* Provided information
A KEGG organism pathway
Organism: Bacillus mycoides ATCC 6462 (Prokaryotes > Bacteria > Bacilli > Bacillus)

Reaction sequence 1
1. D-Glucose 1-phosphate => dTDP-glucose. dTTP + D-Glucose 1-phosphate <=> Diphosphate + dTDP-glucose (R02328, EC 2.7.7.24). Catalysed by glucose-1-phosphate thymidylyltransferase: BG05_4681.
2. dTDP-glucose => dTDP-4-oxo-6-deoxy-D-glucose. dTDP-glucose <=> dTDP-4-oxo-6-deoxy-D-glucose + H2O (R06513, EC 4.2.1.46). Catalysed by dTDP-glucose 4,6-dehydratase: rfbB (BG05_4679).
3. dTDP-4-oxo-6-deoxy-D-glucose <=> dTDP-4-dehydro-beta-L-rhamnose (R06514, EC 5.1.3.13). Catalysed by dTDP-4-dehydrorhamnose 3,5-epimerase: rfbC (BG05_4680).
4. dTDP-4-dehydro-beta-L-rhamnose => dTDP-L-rhamnose. dTDP-L-rhamnose + NADP+ <=> dTDP-4-dehydro-beta-L-rhamnose + NADPH + H+ (R02777, EC 1.1.1.133). Catalysed by dTDP-4-dehydrorhamnose reductase: rfbD (BG05_4678).

Reaction sequence 2
1. UDP-N-acetyl-alpha-D-glucosamine => UDP-2-acetamido-4-dehydro-2,6-dideoxyglucose. UDP-N-acetyl-alpha-D-glucosamine <=> UDP-2-acetamido-4-dehydro-2,6-dideoxyglucose + H2O (R10266, EC 4.2.1.135). Catalysed by UDP-N-acetylglucosamine 4,6-dehydratase: BG05_735, BG05_768; UDP-N-acetylglucosamine 4,6-dehydratase: BG05_2274.
2. UDP-2-acetamido-4-dehydro-2,6-dideoxyglucose => UDP-2-acetamido-2,6-dideoxy-alpha-D-glucose. UDP-2-acetamido-4-dehydro-2,6-dideoxyglucose + NADPH + H+ <=> UDP-2-acetamido-2,6-dideoxy-alpha-D-glucose + NADP+ (R12556, EC 1.1.1.-). Catalysed by UDP-4-keto-6-deoxy-GlcNAc-4-reductase: BG05_2275.

Reaction sequence 3
1. D-Glucose 1-phosphate <=> CDP-glucose. CTP + D-Glucose 1-phosphate <=> Diphosphate + CDP-glucose (R00956, EC 2.7.7.33). Catalysed by glucose-1-phosphate cytidylyltransferase: rfbF (BG05_2636).
2. CDP-glucose => CDP-4-dehydro-6-deoxy-D-glucose. CDP-glucose <=> CDP-4-dehydro-6-deoxy-D-glucose + H2O (R02426, EC 4.2.1.45). Catalysed by CDP-glucose 4,6-dehydratase: rfbG (BG05_2635).
3. CDP-4-dehydro-6-deoxy-D-glucose => CDP-4-dehydro-3,6-dideoxy-D-glucose. Reaction R03391 or R03392. No gene of this genome is placed on this step.
4. CDP-4-dehydro-3,6-dideoxy-D-glucose => CDP-abequose. Reaction R08711. No gene of this genome is placed on this step.

Further reactions
UDP-N-acetyl-alpha-D-glucosamine => UDP-2-acetamido-2,6-dideoxy-beta-L-arabino-hexos-4-ulose. UDP-N-acetyl-alpha-D-glucosamine <=> UDP-2-acetamido-2,6-dideoxy-beta-L-arabino-hexos-4-ulose + H2O (R09697, EC 4.2.1.115). Catalysed by UDP-N-acetylglucosamine 4,6-dehydratase: BG05_2274.
UDP-glucose => UDP-glucuronate. UDP-glucose + H2O + 2 NAD+ <=> UDP-glucuronate + 2 NADH + 2 H+ (R00286, EC 1.1.1.22). Catalysed by UDPglucose 6-dehydrogenase: BG05_848, BG05_778.
UDP-2,4-bis(acetamido)-2,4,6-trideoxy-beta-L-altropyranose => 2,4-Bis(acetamido)-2,4,6-trideoxy-beta-L-altropyranose. UDP-2,4-bis(acetamido)-2,4,6-trideoxy-beta-L-altropyranose + H2O <=> 2,4-Bis(acetamido)-2,4,6-trideoxy-beta-L-altropyranose + UDP (R09834, EC 3.6.1.57). Catalysed by UDP-2,4-diacetamido-2,4,6-trideoxy-beta-L-altropyranose hydrolase: BG05_5625.
UDP-N-acetyl-alpha-D-glucosamine => UDP-N-acetyl-2-amino-2-deoxy-D-glucuronate. UDP-N-acetyl-alpha-D-glucosamine + 2 NAD+ + H2O <=> UDP-N-acetyl-2-amino-2-deoxy-D-glucuronate + 2 NADH + 2 H+ (R00421, EC 1.1.1.136). Catalysed by UDP-N-acetyl-D-glucosamine dehydrogenase: BG05_25.
GDP-4-dehydro-6-deoxy-D-mannose => GDP-4-amino-4,6-dideoxy-alpha-D-mannose. GDP-4-amino-4,6-dideoxy-alpha-D-mannose + 2-Oxoglutarate <=> GDP-4-dehydro-6-deoxy-D-mannose + L-Glutamate (R10460, EC 2.6.1.102). Catalysed by perosamine synthetase: pseC (BG05_5627).
UDP-N-acetyl-alpha-D-glucosamine <=> UDP-N-acetyl-D-mannosamine (R00420, EC 5.1.3.14). Catalysed by UDP-N-acetylglucosamine 2-epimerase (non-hydrolysing): BG05_849.
D-Glucose 1-phosphate <=> UDP-glucose. UTP + D-Glucose 1-phosphate <=> Diphosphate + UDP-glucose (R00289, EC 2.7.7.9). Catalysed by UTP--glucose-1-phosphate uridylyltransferase: galU (BG05_732), galU (BG05_1100), galU (BG05_767).
N-Acetyl-alpha-D-glucosamine 1-phosphate => UDP-N-acetyl-alpha-D-glucosamine. UTP + N-Acetyl-alpha-D-glucosamine 1-phosphate <=> Diphosphate + UDP-N-acetyl-alpha-D-glucosamine (R00416, EC 2.7.7.23). Catalysed by bifunctional UDP-N-acetylglucosamine pyrophosphorylase / glucosamine-1-phosphate N-acetyltransferase: glmU (BG05_458).

Other genes on the map
galE (BG05_556): UDP-glucose 4-epimerase GalE [K01784; EC 5.1.3.2]
galE (BG05_781): UDP-glucose 4-epimerase GalE [K01784; EC 5.1.3.2]
BG05_24: 3-beta hydroxysteroid dehydrogenase/isomerase family protein [K01784; EC 5.1.3.2]
BG05_5628: 3-beta hydroxysteroid dehydrogenase/isomerase family protein [K01784; EC 5.1.3.2]
BG05_779: 3-beta hydroxysteroid dehydrogenase/isomerase family protein [K08679; EC 5.1.3.6]

Compounds on the map
UDP-glucose; UDP-N-acetyl-alpha-D-glucosamine; UDP-alpha-D-galactose; D-Fructose 6-phosphate; GDP-mannose; D-Glucose 1-phosphate; CMP-N-acetylneuraminate; UDP-glucuronate; UDP-N-acetyl-D-galactosamine; N-Acetylneuraminate; D-Mannose 6-phosphate; GDP-L-fucose; CDP-glucose; UDP-D-galacturonate; D-Mannose 1-phosphate; N-Acetyl-D-mannosamine; dTDP-4-dehydro-beta-L-rhamnose; dTDP-glucose; UDP-N-acetyl-D-mannosamine; CDP-4-dehydro-6-deoxy-D-glucose; GDP-4-dehydro-6-deoxy-D-mannose; CDP-abequose; UDP-L-iduronate; GDP-6-deoxy-D-talose; GDP-6-deoxy-D-mannose; dTDP-6-deoxy-beta-L-talose; dTDP-L-rhamnose; CDP-3,6-dideoxy-D-glucose; CDP-3,6-dideoxy-D-mannose; UDP-alpha-D-galactofuranose; dTDP-4-amino-4,6-dideoxy-D-glucose; CDP-4-dehydro-3,6-dideoxy-D-glucose; dTDP-4-amino-4,6-dideoxy-D-galactose; N-Acetyl-alpha-D-glucosamine 1-phosphate; UDP-N-acetyl-2-amino-2-deoxy-D-glucuronate; UDP-2-acetamido-4-dehydro-2,6-dideoxyglucose; UDP-2-acetamido-4-amino-2,4,6-trideoxy-alpha-D-glucose; dTDP-4-acetamido-4,6-dideoxy-D-glucose; UDP-N-acetyl-D-mannosaminouronate; dTDP-D-fucose; dTDP-4-oxo-6-deoxy-D-glucose; dTDP-3-oxo-6-deoxy-D-glucose; dTDP-3-amino-3,6-dideoxy-D-glucose; UDP-N-acetyl-D-galactosaminuronic acid; CDP-4-dehydro-3,6-dideoxy-D-glucose epimer; CDP-ascarylose; UDP-2,3-diacetamido-2,3-dideoxy-alpha-D-glucuronate; UDP-2,3-diacetamido-2,3-dideoxy-alpha-D-mannuronate; UDP-2-acetamido-2,6-dideoxy-beta-L-arabino-hexos-4-ulose; dTDP-3-amino-3,6-dideoxy-alpha-D-galactopyranose; dTDP-3-dehydro-6-deoxy-alpha-D-galactopyranose; UDP-4-amino-4,6-dideoxy-N-acetyl-beta-L-altrosamine; UDP-2,4-bis(acetamido)-2,4,6-trideoxy-beta-L-altropyranose; 2,4-Bis(acetamido)-2,4,6-trideoxy-beta-L-altropyranose; Pseudaminic acid; CMP-pseudaminic acid; dTDP-3-acetamido-3,6-dideoxy-alpha-D-galactopyranose; UDP-2-acetamido-3-amino-2,3-dideoxy-alpha-D-glucuronate; UDP-2-acetamido-2-deoxy-alpha-D-ribo-hex-3-uluronate; dTDP-4-acetamido-4,6-dideoxy-alpha-D-galactose; GDP-4-dehydro-3,6-dideoxy-alpha-D-mannose; GDP-beta-L-colitose; GDP-4-amino-4,6-dideoxy-alpha-D-mannose; GDP-4-acetamido-4,6-dideoxy-alpha-D-mannose; dTDP-alpha-D-fucofuranose; UDP-2-acetamido-2,6-dideoxy-beta-L-talose; UDP-2-acetamido-2,6-dideoxy-beta-L-lyxo-4-hexulose; UDP-N-acetyl-beta-L-fucosamine; UDP-2-acetamido-2-deoxy-alpha-D-galacturonamide; UDP-2,3-dideoxy-2-acetamido-3-acetamidino-alpha-D-mannuronic acid; UDP-2-acetamido-4-(D-alanylamino)-2,4,6-trideoxy-alpha-D-glucopyranose; UDP-2-acetamido-4-(D-alanylamino)-2,4,6-trideoxy-alpha-D-mannopyranose; 2-Acetamido-4-(D-alanylamino)-2,4,6-trideoxy-D-mannopyranose; 5-N-Acetyl-7-N-(D-alanyl)-legionaminic acid; CMP-5-N-acetyl-7-N-(D-alanyl)-legionaminic acid; UDP-2,4-diacetamido-2,4,6-trideoxy-beta-L-idose; UDP-2,4-diacetamido-2,4,6-trideoxy-beta-L-gulose; 2,4-Diacetamido-2,4,6-trideoxy-beta-L-gulose; 5,7-Diacetamido-3,5,7,9-tetradeoxy-L-glycero-D-galacto-non-2-ulosonic acid; CMP-5,7-diacetamido-3,5,7,9-tetradeoxy-L-glycero-D-galacto-non-2-ulosonic acid; dTDP-3-acetamido-3,6-dideoxy-alpha-D-glucose; UDP-2-acetamido-2,6-dideoxy-beta-L-mannose; UDP-2-acetamido-2,6-dideoxy-beta-L-glucose; UDP-2-acetamido-2,6-dideoxy-alpha-D-galactose; UDP-2-acetamido-2,6-dideoxy-alpha-D-glucose; UDP-2,6-dideoxy-2-acetamidino-beta-L-galactose; UDP-4-amino-4,6-dideoxy-N-acetyl-beta-L-idosamine; GDP-N-formyl-alpha-D-perosamine; UDP-2-acetamido-4-amino-2,4,6-trideoxy-D-galactose; UDP-2-acetamido-2-deoxy-L-altruronic acid

This pathway is O-Antigen nucleotide sugar biosynthesis - Bacillus mycoides ATCC 6462.
KEGG pathway bmyo00541
Class: Metabolism > Glycan biosynthesis and metabolism

The O-antigen is a repetitive glycan polymer with a repeat unit of two to six sugar residues, and comprises the outermost and immunogenic domain of the lipopolysaccharide (map00540). Most of the sugar residues are derived from nucleotide sugars and the genes for their biosynthesis seem to be well conserved among Gram-negative bacterial species. They include UDP-sugars synthesized from Glc-1P via UDP-Glc or from GlcNAc-1P via UDP-GlcNAc, GDP-sugars synthesized from Fru-6P via GDP-Man, and dTDP-sugars and CDP-sugars synthesized from Glc-1P via dTDP-Glc and CDP-Glc, respectively. CMP-sugars are also synthesized from UDP-GlcNAc. The O-antigen nucleotide sugar biosynthesis genes often form gene clusters with glycosyltransferase genes and other processing genes such as for translocation and polymerization.

Modules complete in this genome
dTDP-L-Rha biosynthesis, Glc-1P => dTDP-L-Rha (M00793)
UDP-QuiNAc biosynthesis, UDP-GlcNAc => UDP-QuiNAc (M01009)
UDP-XylNAc biosynthesis, UDP-GlcNAc => UDP-XylNAc (M01005)

Related pathways
Amino sugar and nucleotide sugar metabolism
Monoterpenoid biosynthesis in Corynebacterium glutamicum (strain ATCC 13032 / DSM 20300 / JCM 1318 / LMG 3730 / NCIMB 10025)
Subsystem of Path2Models BMID000000140527, a genome-scale metabolic model of Corynebacterium glutamicum (strain ATCC 13032 / DSM 20300 / JCM 1318 / LMG 3730 / NCIMB 10025). It holds 2 reactions.
The model assigns no subsystems; reactions are grouped by the KEGG pathway of their KEGG reaction. Arrows are two-way because the pipeline did not curate directions.

1. geranyl-diphosphate diphosphate-lyase [(3S)-linalool-forming], EC 4.2.3.-, 4.2.3.25
   Geranyl diphosphate + H2O ⇌ diphosphate(3-) + (S)-linalool  (intracellular)
   KEGG R07631

2. geranyl-diphosphate diphosphate-lyase [(3R)-linalool-forming], EC 4.2.3.26
   Geranyl diphosphate + H2O ⇌ diphosphate(3-) + (R)-linalool  (intracellular)
   KEGG R07632
CoA synthesis in Vibrio furnissii NCTC 11218
Subsystem of AGORA2 Vibrio furnissii NCTC 11218, a genome-scale metabolic model of Vibrio furnissii NCTC 11218, version 2.01. It holds 13 reactions and 13 genes.

reaction | equation | compartment | EC | gene rule | PMID
r0578: ATP:Pantothenate 4-Phosphotransferase | ATP + pantetheine ⇌ ADP + H+ + Pantetheine 4-phosphate | cytosol | 2.7.1.33 | g.3645.peg.3488 | -
PTPAT: Phosphopantetheine Adenylyltransferase (Ec 2.7.7.3) | ATP + H+ + Pantetheine 4-phosphate → Dephospho-CoA + Diphosphate | cytosol | - | 903510.3.peg.141 | -
DPCOAK: Dephospho Coenzyme A Kinase | ATP + Dephospho-CoA → ADP + CoA + H+ | cytosol | 2.7.1.24 | 903510.3.peg.827 | -
2DHPL: 2 dehydropantoate formaldehyde lyase 3 methyl 2 oxobutanoate forming | 2-Dehydropantoate ⇌ 3-methyl-2-oxobutanoate + formaldehyde | cytosol | - | g.3645.peg.4484 | -
MOHMT: 3-methyl-2-oxobutanoate hydroxymethyltransferase | 3-methyl-2-oxobutanoate + H2O + 5,10-Methylenetetrahydrofolate → 2-Dehydropantoate + 5,6,7,8-Tetrahydrofolate | cytosol | 2.1.2.11 | 903510.3.peg.849 | -
DPRr: 2 dehydropantoate 2 reductase | 2-Dehydropantoate + H+ + NADPH ⇌ NADP+ + (R)-Pantoate | cytosol | 1.1.1.169 | 903510.3.peg.2738 or 903510.3.peg.4362 | -
PANTS: pantothenate synthase | beta-alanine + ATP + (R)-Pantoate → AMP + H+ + (R)-Pantothenate + Diphosphate | cytosol | 6.3.2.1 | 903510.3.peg.848 | -
PNTK: Pantothenate Kinase | ATP + (R)-Pantothenate → D-4-Phosphopantothenate + ADP + H+ | cytosol | 2.7.1.33 | 903510.3.peg.43 | -
PPNCL3: Phosphopantothenate-Cysteine Ligase | D-4-Phosphopantothenate + ATP + L-cysteine → N-((R)-4-Phosphopantothenoyl)-L-cysteine + AMP + H+ + Diphosphate | cytosol | 6.3.2.-, 6.3.2.5 | 903510.3.peg.149 | -
PPCDC: Phosphopantothenoylcysteine Decarboxylase | N-((R)-4-Phosphopantothenoyl)-L-cysteine + H+ → CO2 + Pantetheine 4-phosphate | cytosol | 4.1.1.36 | 903510.3.peg.149 | -
r0671: (R)-4-Phosphopantothenate:L-Cysteine Ligase Ec:6.3.2.5 | D-4-Phosphopantothenate + CTP + L-cysteine → N-((R)-4-Phosphopantothenoyl)-L-cysteine + CMP + H+ + Diphosphate | cytosol | 6.3.2.5 | g.3645.peg.564 | -
ACPS1: acyl-carrier protein synthase | apoprotein + CoA → acyl carrier protein + H+ + adenosine 3,5-bismonophosphate(4-) | cytosol | 2.7.8.7 | g.3645.peg.4073 | -
ACPpds: [acyl-carrier-protein] phosphodiesterase | acyl carrier protein + H2O → apoprotein + H+ + Pantetheine 4-phosphate | cytosol | 3.1.4.14 | g.3645.peg.3100 | -

Genes: g.3645.peg.4484, g.3645.peg.4073, g.3645.peg.3100, 903510.3.peg.827, 903510.3.peg.2738, 903510.3.peg.4362, 903510.3.peg.849, 903510.3.peg.848, 903510.3.peg.43, 903510.3.peg.149, 903510.3.peg.141, g.3645.peg.3488, g.3645.peg.564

* Problem details
Scan the preceding listing for the string "epimerase" and copy every line where it occurs.

* Result of the exercise
3. dTDP-4-oxo-6-deoxy-D-glucose <=> dTDP-4-dehydro-beta-L-rhamnose (R06514, EC 5.1.3.13). Catalysed by dTDP-4-dehydrorhamnose 3,5-epimerase: rfbC (BG05_4680).
UDP-N-acetyl-alpha-D-glucosamine <=> UDP-N-acetyl-D-mannosamine (R00420, EC 5.1.3.14). Catalysed by UDP-N-acetylglucosamine 2-epimerase (non-hydrolysing): BG05_849.
galE (BG05_556): UDP-glucose 4-epimerase GalE [K01784; EC 5.1.3.2]
galE (BG05_781): UDP-glucose 4-epimerase GalE [K01784; EC 5.1.3.2]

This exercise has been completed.